Comme "les pêches et les melons
Sont pour la bouche d’un baron,
Ainsi les verges et les bâtons
Sont pour les fous, dit Salomon ’.

Il est évident que cela fut écrit par un baron du Nord, et il est aussi naturel de croire que ses idées changeraient dans ce pays.

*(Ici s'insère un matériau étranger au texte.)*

Phosphatidylserine decarboxylase (n-C18:0) | H+ + phosphatidylserine (dioctadecanoyl, n-C18:0) => CO2 + phosphatidylethanolamine (dioctadecanoyl, n-C18:0) | cytosol | 4.1.1.65 | D088_RS1000000990410 | -
1-octadecanoyl-sn-glycerol 3-phosphate O-acyltransferase (n-C18:0) | 1-octadecanoyl-sn-glycerol 3-phosphate + Octadecanoyl-ACP (n-C18:0ACP) => acyl carrier protein + 1,2-dioctadecanoyl-sn-glycerol 3-phosphate | cytosol | 2.3.1.51 | D088_RS1000000985290 | -
Lysophospholipase L1 (2-acylglycerophosphotidate, n-C18:0) | 1-octadecanoyl-sn-glycerol 3-phosphate + H2O => Glycerol 3-phosphate + H+ + octadecanoate (n-C18:0) | cytosol | 3.1.1.5 | D088_RS1000000988915 | -
glycerol-3-phosphate acyltransferase (C18:1) | Glycerol 3-phosphate + cis-octadec-11-enoyl-[acyl-carrier protein] (n-C18:1) => 1-octadec-11-enoyl-sn-glycerol 3-phosphate + acyl carrier protein | cytosol | 2.3.1.15 | D088_RS1000000989985 or (D088_RS1000000976880 and D088_RS1000000985605) | -
1-octadec-7-enoyl-sn-glycerol 3-phosphate O-acyltransferase (n-C18:1) | 1-octadec-11-enoyl-sn-glycerol 3-phosphate + cis-octadec-11-enoyl-[acyl-carrier protein] (n-C18:1) => acyl carrier protein + 1,2-dioctadec-11-enoyl-sn-glycerol 3-phosphate | cytosol | 2.3.1.51 | D088_RS1000000985290 | -
CDP-diacylglycerol synthetase (n-C18:1) | CTP + H+ + 1,2-dioctadec-11-enoyl-sn-glycerol 3-phosphate => CDP-1,2-dioctadec-11-enoylglycerol + Diphosphate | cytosol | 2.7.7.41 | D088_RS1000000973335 | -
CDP-Diacylglycerol pyrophostatase (n-C18:1) | CDP-1,2-dioctadec-11-enoylglycerol + H2O => CMP + 2 H+ + 1,2-dioctadec-11-enoyl-sn-glycerol 3-phosphate | cytosol | 3.6.1.26 | D088_RS1000000989425 | -
Phosphatidylglycerol synthase (n-C18:1) | CDP-1,2-dioctadec-11-enoylglycerol + Glycerol 3-phosphate => CMP + H+ + Phosphatidylglycerophosphate (dioctadec-11-enoyl, n-C18:1) | cytosol | 2.7.8.5 | D088_RS1000000980725 | -
phosphatidylglycerol phosphate phosphatase (n-C18:1) | H2O + Phosphatidylglycerophosphate (dioctadec-11-enoyl, n-C18:1) => Phosphatidylglycerol (dioctadec-11-enoyl, n-C18:1) + phosphate | cytosol | 3.1.3.27 | D088_RS1000000974030 or D088_RS1000000979710 | -
Phosphatidylserine syntase (n-C18:1) | CDP-1,2-dioctadec-11-enoylglycerol + L-serine => CMP + H+ + phosphatidylserine (dioctadec-11-enoyl, n-C18:1) | cytosol | 2.7.8.8 | D088_RS1000000983175 | -
Phosphatidylserine decarboxylase (n-C18:1) | H+ + phosphatidylserine (dioctadec-11-enoyl, n-C18:1) => CO2 + phosphatidylethanolamine (dioctadec-11-enoyl, n-C18:1) | cytosol | 4.1.1.65 | D088_RS1000000990410 | -
Lysophospholipase L1 (2-acylglycerophosphotidate, n-C18:1) | 1-octadec-11-enoyl-sn-glycerol 3-phosphate + H2O => Glycerol 3-phosphate + H+ + octadecenoate (n-C18:1) | cytosol | 3.1.1.5 | D088_RS1000000988915 | -
anteisopentadecanoyl-glycerol-3-phosphate O-acyltransferase | fa4coa,Anteiso-C15:0 CoA Anteisopentadecanoyl-CoA + Glycerol 3-phosphate + H+ => 1-anteisopentadecanoyl-sn-glycerol 3-phosphate (12-methyl-tetradecanoyl, anteiso-C15) + CoA | cytosol | 2.3.1.15 | D088_RS1000000989985 or (D088_RS1000000976880 and D088_RS1000000985605) | -
anteisopentadecanoyl-1-acylglycerol-3-phosphate O-acyltransferase | 1-anteisopentadecanoyl-sn-glycerol 3-phosphate (12-methyl-tetradecanoyl, anteiso-C15) + fa4coa,Anteiso-C15:0 CoA Anteisopentadecanoyl-CoA => CoA + H+ + 1,2-dianteisopentadecanoyl-sn-glycerol 3-phosphate (12-methyl-tetradecanoyl, anteiso-C15) | cytosol | 2.3.1.51 | D088_RS1000000985290 | -
anteisopentadecanoyl-phosphatidate cytidylyltransferase | CTP + H+ + 1,2-dianteisopentadecanoyl-sn-glycerol 3-phosphate (12-methyl-tetradecanoyl, anteiso-C15) => CDP-1,2-dianteisopentadecanoylglycerol (12-methyl-tetradecanoyl, anteiso-C15) + Diphosphate | cytosol | 2.7.7.41 | D088_RS1000000973335 | -
anteisopentadecanoyl-CDPdiacylglycerolsn-glycerol-3-phosphate 3-phosphatidyltransferase | CDP-1,2-dianteisopentadecanoylglycerol (12-methyl-tetradecanoyl, anteiso-C15) + Glycerol 3-phosphate => CMP + H+ + Phosphatidylglycerophosphate (12-methyl-tetradecanoyl, anteiso-C15) | cytosol | 2.7.8.5 | D088_RS1000000980725 | -
anteisopentadecanoyl-Phosphatidylglycerophosphate phosphohydrolase | H2O + Phosphatidylglycerophosphate (12-methyl-tetradecanoyl, anteiso-C15) => Phosphatidylglycerol (12-methyl-tetradecanoyl, anteiso-C15) + phosphate | cytosol | 3.1.3.27 | D088_RS1000000974030 or D088_RS1000000979710 | -
anteisopentadecanoyl-CDPdiacylglycerol-serine O-phosphatidyltransferase | CDP-1,2-dianteisopentadecanoylglycerol (12-methyl-tetradecanoyl, anteiso-C15) + L-serine => CMP + H+ + Phosphatidylserine (12-methyl-tetradecanoyl, anteiso-C15) | cytosol | 2.7.8.8 | D088_RS1000000983175 | -
anteisopentadecanoyl-phosphatidylserine decarboxylase | H+ + Phosphatidylserine (12-methyl-tetradecanoyl, anteiso-C15) => CO2 + Phosphatidylethanolamine (12-methyl-tetradecanoyl, anteiso-C15) | cytosol | 4.1.1.65 | D088_RS1000000990410 | -
anteisoheptadecanoyl-glycerol-3-phosphate O-acyltransferase | fa12coa,Anteiso-C17:0 CoA Anteisoheptadecanoyl-CoA + Glycerol 3-phosphate => 1-anteisoheptadecanoyl-sn-glycerol 3-phosphate (14-methyl-hexadecanoyl, anteiso-C17) + CoA | cytosol | 2.3.1.15 | D088_RS1000000989985 or (D088_RS1000000976880 and D088_RS1000000985605) | -
anteisoheptadecanoyl-1-acylglycerol-3-phosphate O-acyltransferase | 1-anteisoheptadecanoyl-sn-glycerol 3-phosphate (14-methyl-hexadecanoyl, anteiso-C17) + fa12coa,Anteiso-C17:0 CoA Anteisoheptadecanoyl-CoA => CoA + 1,2-dianteisoheptadecanoyl-sn-glycerol 3-phosphate (14-methyl-hexadecanoyl, anteiso-C17) | cytosol | 2.3.1.51 | D088_RS1000000985290 | -
anteisoheptadecanoyl-phosphatidate cytidylyltransferase | CTP + H+ + 1,2-dianteisoheptadecanoyl-sn-glycerol 3-phosphate (14-methyl-hexadecanoyl, anteiso-C17) => CDP-1,2-dianteisoheptadecanoylglycerol (14-methyl-hexadecanoyl, anteiso-C17) + Diphosphate | cytosol | 2.7.7.41 | D088_RS1000000973335 | -

Subsystem: Glycerophospholipid metabolism
Phenylalanine metabolism in an organism or community that the file does not name
Subsystem of S1_minglc_871_04-11-2021 (andreas-wagner-uzh/community-assembly-2022), a genome-scale metabolic model of an organism or community that the file does not name. It holds 4 reactions.
The model file names no subsystems; reactions are grouped by the subsystem or pathway that their identifiers have in BiGG, VMH, KEGG or MetaCyc.

reaction | equation | compartment | EC | gene rule | PMID
L-Phenylalanine,tetrahydrobiopterin:oxygen oxidoreductase | O2 + L-Phenylalanine + Tetrahydrobiopterin => H2O + L-Tyrosine + Dihydrobiopterin | cytosol | - | - | -
Phenyllactate:NADP+ oxidoreductase | NADP + PLCT <=> NADPH + H+ + phpyr | cytosol | - | - | -
(S)-3-hydroxyacyl-CoA:NAD+ oxidoreductase | NAD + 3hadpcoa => NADH + H+ + oxadpcoa | cytosol | - | - | -
L-Phenylalanine:oxygen 2-oxidoreductase (decarboxylating) | O2 + L-Phenylalanine => H2O + CO2 + 2-Phenylacetamide | cytosol | - | - | -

A la foire de Botzen, il se fait un grand commerce de soie ; on y apporte aussi des tissus et tous les cuirs fabriqués dans les montagnes. Mais beaucoup de marchands viennent surtout pour encaisser des fonds, pour recevoir des commandes et faire de nouveaux crédits. J’avais grande envie de passer en revue tous ces produits qui se trouvaient là rassemblés ; mais la presse, l’inquiétude, qui me talonnent, ne me laissent pas de reMche, et je me hâte de repartir. D’ailleurs, ce qui me rassure, c’est que, dans notre âge statistique, tout cela est sans doute déjà imprimé, et qu’on peut s’en instruire à son aise dans les livres. Je ne cherche maintenant que des impressions sensibles, qu’aucun livre, aucun dessin, ne procure. Il s’agit de reprendre intérêt au monde extérieur, d’essayer et d’éprouver mon esprit d’observation ; de constater jusqu’où s’étendent mon savoir et mes connaissances, si mon œil est clairvoyant, pur et vif, le nombre d’objets que je puis saisir à la volée, et si les plis qui se sont formés et imprimés dans mon esprit se peuvent encore effacer. A présent, que je me sers moi-même, que je dois être toujours attentif, toujours alerte, ce peu de jours m’ont déjà donné une tout autre élasticité d’esprit ; il faut que je m’informe du cours de l’argent, il me faut changer, compter, noter, écrire, tandis qu’auparavant je me bornais à penser, à vouloir, à réfléchir, à commander et à dicter.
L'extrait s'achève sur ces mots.